Beneath our feet, the mine’s electronics failed. It was easier than the ones in Sal Sarque’s fortress had been: Levistus hadn’t kept this one well maintained. Probably he’d never seriously expected to need it. “You know, I really thought your boss would be here,” I told Barrayar. “What’s he doing, watching on camera?”

“Whatever you’re hoping to achieve, it won’t work,” Barrayar said. “I’ll give you and Miss Walker one chance. Turn around and leave.”

“Hey, Barrayar,” Anne called. “Just curious. Was it you who signed off on that order for Lightbringer and Zilean to torture me?”

Barrayar looked back at Anne with raised eyebrows. “Is that why you’re here?”

“No, I’m going to kill you anyway. It’ll just make it a bit more satisfying.”

Without changing expression, Barrayar pushed the button on the detonator. The faint click was loud in the silence. There was a moment’s expectant pause.

I spoke into the vacuum. “Now you can kick off.”

Black energy stabbed from Anne, meeting the force barrier with a crack of black lightning. The barrier flickered and died. The jann charged, flowing past and around Anne in a black wave as Levistus’s forces opened fire.
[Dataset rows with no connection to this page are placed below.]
Down-regulated or lower (1253):
AARS1, AARSD1, ABCB6, ABCB7, ABCB8, ABCC10, ABCC2, ABCF3, ABHD10, ABHD11, ABHD12, ABHD16A, ABHD3, ABRACL, ACACA, ACER1, ACLY, ACO2, ACOT13, ACOT7, ACOX2, ACSL1, ACTG1, ACTR1A, ACTR3,
ADAM15, ADAMTS7, ADCK1, ADM2, ADPRH, ADRM1, AEN, AFG2B, AGFG2, AGMAT, AIFM1, AK1, AKR1C2, AKT1, ALAS1, ALDH1L2, ALDH4A1, ALG14, ALYREF, AMZ2, ANAPC10, ANAPC7, ANKRD22, ANKRD34A, ANKRD39,
ANKRD44, ANKRD52, ANKRD54, ANLN, ANO10, ANXA7, AP1B1, AP1M1, AP2M1, AP3S2, APEH, APLP1, APOO, APTX, ARCN1, ARF1, ARFGAP2, ARG2, ARHGAP27, ARHGAP31, ARHGEF3, ARHGEF39, ARMC6, ARPC1B, ARPC2,
ARPC5L, ARPIN-AP3S2, ASB1, ASB9, ASCC2, ASCL5, ASIC5, ASNS, ATAD3A, ATG3, ATG4A, ATIC, ATP1B3, ATP23, ATP5F1B, ATP5MC3, ATP5MF-PTCD1, ATP6V0D1, ATP6V1B2, ATP8B2, AURKA, B3GALNT1, B4GALNT1, B4GALT3, B4GALT4,
B4GALT7, BAHD1, BAIAP2L1, BAK1, BCL11B, BCL2L12, BCS1L, BEND3, BET1L, BHLHA15, BICDL1, BID, BIN1, BLOC1S3, BLVRB, BMS1, BOC, BOLA2-SMG1P6, BOP1, BORA, BPGM, BSCL2, BUB1, BUB1B, BUD23,
C2CD2, C2CD2L, C2CD4A, C3AR1, C3orf52, C4orf33, C5orf47, C5orf58, C6orf136, CACNA2D1, CALU, CARD10, CARS1, CBX1, CBX2, CC2D1B, CCAR2, CCDC22, CCDC51, CCDC85C, CCDC86, CCM2, CCNA2, CCNB1, CCND3,
CCNF, CCR6, CCT4, CCT5, CCT6A, CCT7, CCT8, CD82, CDC123, CDC20, CDC25A, CDC42SE1, CDCA2, CDCA5, CDCA8, CDH24, CDK5RAP1, CDKN2D, CDKN3, CDR2, CENPN, CENPW, CEP57L1, CFAP45, CFAP73,
CHAC1, CHAC2, CHAF1B, CHCHD3, CHCHD4, CHCHD6, CHFR, CHORDC1, CHRM2, CHST11, CHURC1-FNTB, CIAO3, CKAP2L, CKAP4, CKMT1A, CKMT1B, CLIC1, CLIC3, CLPB, CLTB, CLUH, CNDP2, CNN2, CNOT11, CNOT12,
COBLL1, COG4, COLGALT1, COMT, COPB2, COPS3, COPS4, COPS6, COQ2, COQ3, COQ6, COQ8B, CORO1B, CORO1C, CORO7-PAM16, COTL1, COX15, COX18, CPLANE2, CPT2, CRELD2, CRYBG2, CS, CSF2RA, CSRNP1,
CSTA, CTNNB1, CTNNBL1, CTPS1, CTSC, CTSV, CUTC, CXCR4, CYB561A3, DARS2, DAZAP1, DBF4, DBNL, DCAF15, DCLRE1C, DCPS, DCUN1D2, DDAH2, DDIT3, DDIT4, DDX19B, DDX23, DDX24, DDX39A, DDX55,
DDX56, DEDD, DEPDC1B, DESI2, DHCR7, DHODH, DHRS13, DHRS4L2, DHTKD1, DHX16, DHX30, DIAPH1, DIRAS3, DLGAP3, DLGAP5, DLST, DNAH14, DNAJA3, DNAJA4, DNAJB11, DNAJC11, DNPEP, DOCK11, DOLPP1, DPH6,
DPP3, DSN1, DTD1, DTNBP1, DUS1L, DUS2, DUS3L, DUSP13A, DUSP2, DUSP5, DYNC1I1, DYSF, E2F2, E2F3, EARS2, ECI2, EDC4, EDEM1, EEF2KMT, EFR3B, EGF, EHD1, EIF2B2, EIF2B3, EIF2B4,
EIF2S2, EIF3C, EIF4G1, EIF5AL1, ELAC2, ELMO2, ELOC, ELOF1, ELOVL1, EMC8, EMD, ENO1, EOLA2, EPHA1, EPHB3, EPN3, EPRS1, ERAL1, ERMP1, ERVV-2, ESD, ESPL1, ESR2, ESRP2, ESRRA,
ETFA, ETFB, ETFDH, EXOG, EXOSC1, EXOSC5, EXOSC7, EXOSC8, EXT2, EYA2, FA2H, FADD, FADS2, FAF1, FAH, FAM219A, FAM241B, FAM3A, FAM50A, FANCD2, FANCE, FANCG, FARSB, FASTKD4, FBL,
FBXO22, FBXO27, FBXO6, FERMT3, FERRY3, FGF21, FGFBP1, FGFR3, FGFR4, FHOD1, FICD, FIRRM, FKBP3, FKBP4, FKBPL, FLAD1, FLII, FLVCR2, FOXM1, FRRS1, FTH1, FUCA2, FUT4, FUT8, FXR2,
FYCO1, GABRA3, GALE, GALNS, GALNT14, GALNT15, GALNT18, GALNTL6, GAPDH, GARS1, GCDH, GCNT2, GDF11, GDF15, GFM2, GGH, GHITM, GLDC, GLE1, GLRX3, GMPPA, GMPPB, GMPS, GNB2, GNPDA1,
GOLT1A, GORASP2, GOT2, GPCPD1, GPD2, GPKOW, GPR135, GPR37, GPR39, GPR61, GPRC5C, GPRIN1, GPS1, GPSM2, GPT2, GPX3, GPX8, GRAMD1B, GRAMD2B, GRB10, GRHL1, GRHL3, GRK6, GSR, GSTCD,
GTF2E2, GTF3C1, GTF3C5, GTPBP3, GTPBP4, GYG1, H2AZ1, HARS1, HASPIN, HAUS8, HBS1L, HDGF, HDHD3, HDHD5, HDLBP, HECTD3, HEXIM1, HEXIM2, HGH1, HID1, HJURP, HMBS, HMCES, HMGA1, HMMR,
HMOX1, HNRNPC, HNRNPH1, HOOK2, HPS3, HRNR, HROB, HS3ST3B1, HSD17B10, HSD17B4, HSP90AA1, HSP90AB1, HSPA14, HSPA9, HSPD1, HSPH1, HTATIP2, HYAL2, HYCC1, HYKK, HYOU1, IARS1, IARS2, IDH1, IDH2,
IDH3B, IDH3G, IFRD1, IFRD2, IGFBP2, IGHMBP2, IKBKE, IKBKG, IL34, IL4R, IMMT, IMPDH1, ING1, INHBE, INSIG1, INTS13, INTS8, IPO13, IPO4, IPO9, IQCJ-SCHIP1, IRAK4, IRF3, ITGA6, ITPKC,
IVL, IWS1, JAZF1, JKAMP, JPH2, JPT1, KANK1, KARS1, KATNA1, KAZALD1, KCNK1, KCNQ4, KCTD1, KDM1B, KIF1C, KIF20A, KIF22, KIF23, KIF2C, KIF4A, KLF16, KLHL25, KLHL5, KMT5A, KNSTRN,
KPNA2, KREMEN2, KRT81, KRTAP11-1, KRTAP5-11, LAD1, LAMC1, LARGE2, LARS2, LAS1L, LDHA, LDHD, LDLR, LEMD2, LETM1, LGALS1, LGALSL, LHX4, LIG4, LIMK1, LIN28A, LIN28B, LIN7B, LINGO1, LIPG,
LMBR1L, LMNA, LMNB1, LOC102724560, LOC112694756, LONP1, LRIG3, LRP8, LRR1, LRRC59, LRRK2, LSM14B, LSM3, LTBR, LYPD3, LYPLA2, LYSMD2, MACROH2A2, MAFG, MAK16, MAP2K3, MAP3K15, MAP3K6, MAP3K9, MAPK11,
MAPK6, MAPK9, MAPKAP1, MARS1, MCCC1, MCM8, MCTS1, MCUB, MDGA2, MED12L, MED27, MED8, MELK, MEMO1, METAP1, METTL5, MFN2, MFSD2A, MID1IP1, MIS18A, MLXIPL, MMADHC, MMRN2, MMS19, MNAT1,
MOCOS, MOGS, MON1A, MORC4, MPHOSPH9, MPP2, MPP3, MPV17L2, MRGBP, MRM1, MRM3, MRPL18, MRPL30, MRPL35, MRPL37, MRPL38, MRPL46, MRPL47, MRPL9, MRPS18A, MRPS18B, MRPS5, MRPS7, MRPS9, MRS2,
MSANTD3, MST1R, MSTO1, MSX2, MTA2, MTFR1, MTFR2, MTHFD1L, MTMR12, MTO1, MTOR, MTRR, MTX1, MVD, MVK, MYDGF, MYO19, MYO1E, MYORG, MYRFL, NABP2, NACC1, NACC2, NAE1, NAGA,
NAGLU, NCAPD2, NCAPD3, NCAPG, NCAPH, NCEH1, NCLN, NDC80, NDUFAF4, NDUFB4, NDUFS1, NDUFS2, NECAB2, NECAB3, NECTIN1, NEIL3, NEK3, NELFB, NEMP1, NEURL4, NFS1, NGLY1, NIBAN1, NKAP, NKIRAS2,
NLN, NLRP1, NMT1, NMU, NOC2L, NOD2, NOL4, NOMO1, NOMO2, NOMO3, NOP9, NOTCH2NLB, NPLOC4, NQO1, NQO2, NRBP1, NRG4, NRN1, NSD2, NSDHL, NSF, NSFL1C, NSUN5, NT5DC2, NTAN1,
NTAQ1, NTMT1, NUDT18, NUDT5, NUF2, NUP155, NUP160, NUP205, NUP85, NUP88, NUP93, NVL, NXPE3, OAZ2, OGDH, OGFOD3, OIP5, OR10D3, OSBPL10, OSBPL6, OSTF1, P2RY2, P2RY6, P4HB, PA2G4,
PACC1, PALMD, PARP2, PBK, PCBP4, PCCB, PCDHB11, PCK2, PCMT1, PCYT2, PDAP1, PDCD10, PDHA1, PDHX, PDIA4, PDIA6, PDILT, PDXK, PDZD11, PDZD2, PEF1, PELO, PELP1, PFAS, PFDN4,
PFKFB2, PFKM, PFKP, PFN2, PGAM5, PGAP6, PGM1, PGP, PHF1, PHF19, PHGDH, PHKG2, PHLDA3, PHTF1, PICK1, PIGO, PIGU, PIMREG, PIP4K2C, PIP4P1, PIP4P2, PIR, PITRM1, PKD1L1, PKM,
PKP1, PKP3, PLA2G15, PLA2G4F, PLAA, PLBD1, PLCG1, PLCH1, PLCXD1, PLEKHA8, PLK1, PLK3, PLOD1, PLPP5, PLS3, PMPCA, PMVK, POC1A, POC5, POGLUT3, POLA2, POLDIP2, POLE2, POLGARF, POLR3B,
POMGNT1, POMP, POTEF, PPA1, PPA2, PPAN-P2RY11, PPARG, PPARGC1B, PPFIA3, PPIB, PPIC, PPID, PPM1F, PPP1R14B, PPP2R1A, PPP2R1B, PPP2R2A, PPP2R2C, PPP2R2D, PPP2R3C, PRC1, PRDX1, PREB, PRKCH, PRMT1,
PRNP, PROC, PROKR1, PRORP, PROSER1, PROSER2, PRPF3, PRPF6, PRPF8, PRR13, PRR15L, PRR23A, PRSS22, PSAT1, PSEN2, PSG11, PSMA1, PSMA3, PSMA4, PSMA5, PSMA7, PSMB1, PSMB2, PSMB4, PSMB5,
PSMB6, PSMB7, PSMC1, PSMC2, PSMC3, PSMC3IP, PSMC4, PSMC5, PSMC6, PSMD1, PSMD11, PSMD14, PSMD2, PSMD3, PSMD4, PSMD6, PSMD7, PSME2, PSPH, PSRC1, PTCD1, PTCD2, PTCD3, PTDSS1, PTGES2,
PTK6, PTPRA, PUF60, PUSL1, PWP2, PXMP4, QPCT, QSOX1, QSOX2, R3HDM1, RAB19, RAB1B, RAB35, RAB4B, RAB5C, RABEP2, RABIF, RABL3, RACGAP1, RAD23A, RAD51, RAD51C, RAD54L, RALB, RANGAP1,
RAPGEF3, RASGRF1, RASSF3, RBM14-RBM4, RBM23, RBPMS2, RDH11, RDH13, RELCH, RELL2, REPS1, REXO2, REXO5, RGS14, RGS3, RHNO1, RHOV, RIMKLA, RIMS3, RIOX1, RIT2, RMC1, RMDN3, RNASE3, RNASEH1,
RND2, RNF187, RNF24, RNF26, RNF31, RNF40, RNPEP, ROGDI, ROM1, RPE, RPN2, RPS6KA1, RPS6KA4, RPS6KB2, RPUSD4, RRM1, RSRC1, RTBDN, RTCA, RTCB, RTL8B, RTN4IP1, RTRAF, RUMY3, RUMY4,
RUSC1, S100P, SAAL1, SACK1G, SAE1, SAMM50, SAP30, SAPCD2, SARS1, SARS2, SCAF1, SCAMP3, SCD, SCFD2, SCGB1D1, SCYL1, SDC1, SDF2L1, SDHA, SDHB, SDSL, SEC11C, SEC13, SEC14L3, SEC23B,
SEC24C, SEC61A2, SEC61B, SEC61G, SECTM1, SEMA3C, SENP3, SEPHS1, SEPHS2, SESN2, SETD3, SF3B2, SF3B3, SFMBT2, SGO1, SH2D4A, SH3D19, SH3GL1, SH3RF1, SHC1, SHCBP1, SHMT1, SHMT2, SHPK, SIPA1,
SIPA1L2, SIRAL1, SKA1, SLC12A8, SLC12A9, SLC15A3, SLC16A9, SLC1A5, SLC25A10, SLC25A11, SLC25A12, SLC25A13, SLC25A15, SLC25A18, SLC25A20, SLC25A22, SLC25A28, SLC25A30, SLC25A35, SLC25A39, SLC25A5, SLC27A4, SLC2A6, SLC31A1, SLC35A4,
SLC35E4, SLC35F2, SLC35H1, SLC36A1, SLC37A1, SLC38A12, SLC38A6, SLC39A1, SLC39A3, SLC39A7, SLC3A2, SLC43A2, SLC48A1, SLC61A1, SLC7A11, SLC7A5, SLC7A8, SMAP2, SMARCD2, SMIM3, SNAPC5, SNCG, SNRPA, SNRPA1, SOAT2,
SPAG1, SPAG5, SPECC1, SPHK1, SPINDOC, SPNS3, SPOUT1, SPRTN, SPTB, SQLE, SRMS, SRP68, SRPRA, SS18L2, ST14, ST3GAL1, ST3GAL4, STAP2, STARD4, STIL, STIP1, STK40, STOML1, STRIP2, STRN4,
STT3A, STX2, STYK1, SUCLA2, SULT2B1, SUV39H1, SYNE3, SYNE4, SYNGR2, SYTL3, SZRD1, TAC4, TACC3, TAF5, TALDO1, TAMM41, TANGO2, TANK, TARS1, TARS2, TBC1D10B, TBC1D30, TBC1D7, TBCD, TBCE,
TCP1, TDG, TDP1, TEAD4, TESK1, TEX13C, TGFB3, THOC3, THOC5, TIAL1, TIMCC, TIMM17B, TIMM21, TIMM44, TJP3, TK1, TKT, TLE1, TM7SF3, TMED3, TMED9, TMEM109, TMEM126A, TMEM132A, TMEM138,
TMEM169, TMEM205, TMEM208, TMEM214, TMEM268, TMEM37, TMEM38B, TMEM40, TMEM63C, TMX2, TNFRSF12A, TNPO2, TOMM34, TOMM40, TOMM40L, TOX4, TPI1, TPK1, TPX2, TRA2A, TRAF3IP2, TRAP1, TRAPPC14, TRIB3, TRIM11,
TRIM16, TRIM3, TRIM5, TRIP10, TRIP13, TRMT11, TRPM2, TRPM4, TRPV3, TSEN15, TSLIG3A, TSPAN14, TSPAN17, TSPAN9, TSSC4, TTC13, TTC27, TTC7A, TTK, TTYH1, TUBA1B, TUBA1C, TUBA4A, TUBB, TUBB4B,
TUBG1, TUBGCP2, TUBGCP4, TUFM, TXNL4A, TYRO3, TYSND1, U2AF1, U2AF1L4, U2AF2, UAP1, UAP1L1, UBC, UBE2M, UBE2S, UBL4A, UCHL1, UFD1, UGP2, UNC13B, UNC45A, UNC5B, UNKL, UQCC6, UQCRC1,
UQCRFS1, USB1, USF1, USP18, USP32, USP39, USP5, USP7, VARS1, VARS2, VASP, VAV1, VCL, VCP, VDAC1, VDAC2, VDR, VEGFC, VENTX, VEPH1, VMO1, VPS18, VPS26B, VPS37B, VPS45,
VPS72, VRK2, VWA5B2, WARS1, WDFY2, WDR1, WDR41, WDR55, WDR62, WNT10B, WRAP53, WSB2, XAGE5, XPNPEP1, XPO7, XPOT, YARS1, YARS2, YBX1, ZCCHC24, ZDHHC23, ZDHHC5, ZFAND1, ZNF331, ZNF433,
ZNF695, ZNF774, ZYG11A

Light and sound hammered the entrance hall, a dozen battles and duels breaking out across the room. Fleeting images caught in my memory, fractions of a greater whole. An icecat and a jann hit each other in midair and tumbled to the floor in a whirl of claws and teeth. Fire stabbed down from the gallery on the left, grim men almost invisible behind their weapons, jann falling as they tried to close the distance. Cutting blades of air and force flew the length of the room to shatter against Anne’s shield. More jann poured down the stairs, throwing themselves into the meat grinder, drones dying for their queen.